Berlin Review: Lone Scherfig’s ‘The Shift’
14.02.2022 - 00:29
/ deadline.com
Since her Sundance hit An Education in 2009, Denmark’s Lone Scherfig has become something of an honorary Brit, specializing in prestige adaptations of best-selling English novels (or, in the case of 2014’s The Riot Club, critically acclaimed stage plays). Surprisingly, none of these ever quite tipped in the way An Education did, and after a mixed reaction to One Day (2011), which mostly rounded on Anne Hathaway’s Yorkshire accent rather than her performance, Scherfig’s first real attempt to tap into the American market — 2019’s The Kindness Of Strangers — was an uncharacteristic misfire and pretty much vanished into the ether after opening the Berlinale that year.
It would be tempting, then, to see The Shift, Scherfig’s debut as a series showrunner, as a palate cleanser. True, the series, which is screening in the Berlin Film Festival’s Berlinale Series strand, is closer to her 2000 breakout ensemble comedy-drama Italian For Beginners, which catapulted her onto the festival circuit after premiering at the Berlinale, but then Scherfig has often returned to work in her native country, as evidenced by the deeply Danish oddity Just Like Home (2007).

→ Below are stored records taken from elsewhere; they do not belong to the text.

One subsystem of AGORA2 Enorma massiliensis ERR1022365, a genome-scale metabolic model of Enorma massiliensis ERR1022365, version 2.01: 14 reactions and 1 gene.

1. Chorismate pyruvate lyase, EC 4.1.3.40
   chorismate -> 4-hydroxybenzoate + Pyruvate  (cytosol)

2. Hydroxybenzoate octaprenyltransferase, EC 2.5.1.39
   4-hydroxybenzoate + all-trans-Octaprenyl diphosphate -> 3-Octaprenyl-4-hydroxybenzoate + Diphosphate  (cytosol)

3. Octaprenyl-hydroxybenzoate decarboxylase, EC 4.1.1.-
   3-Octaprenyl-4-hydroxybenzoate + H+ -> 2-Octaprenylphenol + CO2  (cytosol)

4. 2-Octaprenylphenol hydroxylase (anaerobic)
   2-Octaprenylphenol + 2 ATP + 3 H2O + NAD+ -> 2-Octaprenyl-6-hydroxyphenol + 2 ADP + 3 H+ + NADH + 2 phosphate  (cytosol)

5. 2-octaprenyl-6-hydroxyphenol methylase, EC 2.1.1.222, 2.1.1.64
   2-Octaprenyl-6-hydroxyphenol + S-Adenosyl-L-methionine -> 2-Octaprenyl-6-methoxyphenol + S-Adenosyl-L-homocysteine + H+  (cytosol)

6. 2-octaprenyl-6-methoxyphenol hydroxylase (anaerobic), EC 1.14.13.-
   2-Octaprenyl-6-methoxyphenol + 2 ATP + 3 H2O + NAD+ -> 2-Octaprenyl-6-methoxy-1,4-benzoquinol + 2 ADP + 3 H+ + NADH + 2 phosphate  (cytosol)

7. 2-Octaprenyl-6-methoxy-benzoquinol methylase, EC 2.1.1.201
   2-Octaprenyl-6-methoxy-1,4-benzoquinol + S-Adenosyl-L-methionine -> 2-Octaprenyl-3-methyl-6-methoxy- 1,4-benzoquinol + S-Adenosyl-L-homocysteine + H+  (cytosol)

8. 2-Octaprenyl-3-methyl-6-methoxy-1,4-benzoquinol hydroxylase (anaerobic), EC 1.14.13.-
   2-Octaprenyl-3-methyl-6-methoxy- 1,4-benzoquinol + 2 ATP + 3 H2O + NAD+ -> 2-Octaprenyl-3-methyl-5-hydroxy-6-methoxy-1,4-benzoquinol + 2 ADP + 3 H+ + NADH + 2 phosphate  (cytosol)

9. 3-Dimethylubiquinonol 3-methyltransferase, EC 2.1.1.64
   2-Octaprenyl-3-methyl-5-hydroxy-6-methoxy-1,4-benzoquinol + S-Adenosyl-L-methionine -> S-Adenosyl-L-homocysteine + H+ + Ubiquinol-8  (cytosol)

10. S-adenosylmethione:2-demthylmenaquinone methyltransferase (menaquinone 7), reversed, EC 2.1.1.163
   S-Adenosyl-L-homocysteine + H+ + Menaquinone 7 -> 2-Demethylmenaquinone 7 + S-Adenosyl-L-methionine  (cytosol)

11. 1,4-dihydroxy-2-naphthoate polyprenyltransferase, EC 2.5.1.74
   2-Demethylmenaquinone 7 + CO2 + NADH + Diphosphate -> 1,4-Dihydroxy-2-naphthoate + all-trans-Heptaprenyl diphosphate + NAD+  (cytosol)

12. 1,4-dihydroxy-2-naphthoate octaprenyltransferase, EC 2.5.1.74
   1,4-Dihydroxy-2-naphthoate + H+ + all-trans-Octaprenyl diphosphate -> 2-Demethylmenaquinol 8 + CO2 + Diphosphate  (cytosol)

13. S-adenosylmethione:2-demthylmenaquinone methyltransferase (menaquinone 8)
   2-Demethylmenaquinone 8 + S-Adenosyl-L-methionine -> S-Adenosyl-L-homocysteine + H+ + Menaquinone 8  (cytosol)
   Genes: ERR1022365.contigs.RAST.CDS.850

14. 2-heptaprenyl-1,4-naphthoquinone methyltransferase (EC 2.1.1.163), EC 2.1.1.-
   S-Adenosyl-L-methionine + Demethylphylloquinone <-> S-Adenosyl-L-homocysteine + H+ + phylloquinone  (cytosol)
   Genes: ERR1022365.contigs.RAST.CDS.850 or ERR1022365.contigs.RAST.CDS.850

Subsystem: Ubiquinone and other terpenoid-quinone biosynthesis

It seems more likely that, as with many of her peers, Scherfig is drawn to the possibilities of the longform series, and it is clear from The Shift‘s first two episodes that the aim is for something looser and more emotional than we might associate with the format. It’s tempting to wonder if any inspiration came from Lars von Trier, who did much the same when he hit a creative dry spell in the 1990s, having a surprise hit with two seasons of The Kingdom, a gothic horror comedy set in a Danish hospital.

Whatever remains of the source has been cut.